Life in Gaza may go from utter hell to mere nightmare. What happens now?
Hussein Agha and Robert Malley write:
Donald Trump’s peace plan for Gaza demands atonement from Palestinians for the horrific acts of 7 October, not from Israel for the barbarity that followed. It calls for Gaza’s deradicalization but not an end to Israel’s messianism. It micromanages the future of Palestinian governance while saying nothing about the future of Israel’s occupation.
It is riddled with ambiguities, devoid of timetables, arbiters or consequences for inevitable eventual violations. If all goes according to plan – if the deal’s vagueness is not exploited to torpedo it; unavoidable clashes over subsequent phases do not get in the way of the first stage; Arab and Muslim states maintain pressure on the United States and the United States gets Israel to comply – life for Gazans will transition from utter hell to mere nightmare. Their condition will shift from defenceless prey to twice-dispossessed refugees in their own land. And still, it would be a momentous achievement.
Israel seldom has enjoyed such unrivalled regional military dominance and has never been more isolated. The Palestinians have rarely benefited from such widespread support, and their national movement hardly ever been more adrift. Neither side managed to convert the tremendous assets they accumulated into tangible political gains.
It took an American president unbound by traditional domestic constraints, immune to laws of political gravity, willing to break with convention, engage with Hamas and tackle Israel, to get this done and provide the parties with what they could accept. For Israel, the return of hostages, a continued military presence in Gaza, and the end of a war that was sapping domestic resources and draining global support. For Hamas, a halt to the brutal slaughter, an influx of humanitarian aid, release of prisoners, ruling out deporting Gazans and annexing the West Bank, and a de facto recognition of the movement as chief Palestinian interlocutor on matters of war and peace.
For both, this was validation for an imperfect deal. Little of the plan’s provisions mattered beyond those.
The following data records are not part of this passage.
# cholesterol transport

Organism: Xenopus laevis
Source: Gene Ontology annotations
Aspect: biological process
Evidence codes: IEA electronic annotation

The directed movement of cholesterol, cholest-5-en-3-beta-ol, into, out of or within a cell, or between cells, by means of some agent such as a transporter or pore.

Genes annotated directly (3):
- cetp.L (cholesteryl ester transfer protein L homeolog): acts upstream of or within, IEA
- npc1.L (NPC intracellular cholesterol transporter 1 L homeolog): acts upstream of or within, IEA
- npc1l1.L (NPC1 like 1 L homeolog): acts upstream of or within, IEA

Further genes annotated to more specific terms (8):
- star.L (steroidogenic acute regulatory protein L homeolog)
- relch.S (RAB11 binding and LisH S homeolog)
- stard4.L (StAR related lipid transfer domain containing 4 L homeolog)
- abcg1.L (ATP binding cassette subfamily G member 1 L homeolog)
- relch.L (RAB11 binding and LisH L homeolog)
- npc2.L (Niemann-Pick disease, type C2 L homeolog)
- abca5.L (ATP binding cassette subfamily A member 5 L homeolog)
- npc2.S (Niemann-Pick disease, type C2 S homeolog)

Identifier: GO:0030301
Parent terms: is a sterol transport
Child terms with annotated genes: intracellular cholesterol transport (6); cholesterol efflux (1); reverse cholesterol transport (2)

As it has in the past, progress in the Israeli-Palestinian conflict depended less on textual details, about which Trump knew nothing, or on intellectual contortions, which he disdains, than on the exercise of raw power – which he relishes. That this ought to have happened long ago, that so many lives could and should have been spared, is beyond dispute. It is a burden those responsible must bear and for which they ought to be held accountable. [Continue reading…]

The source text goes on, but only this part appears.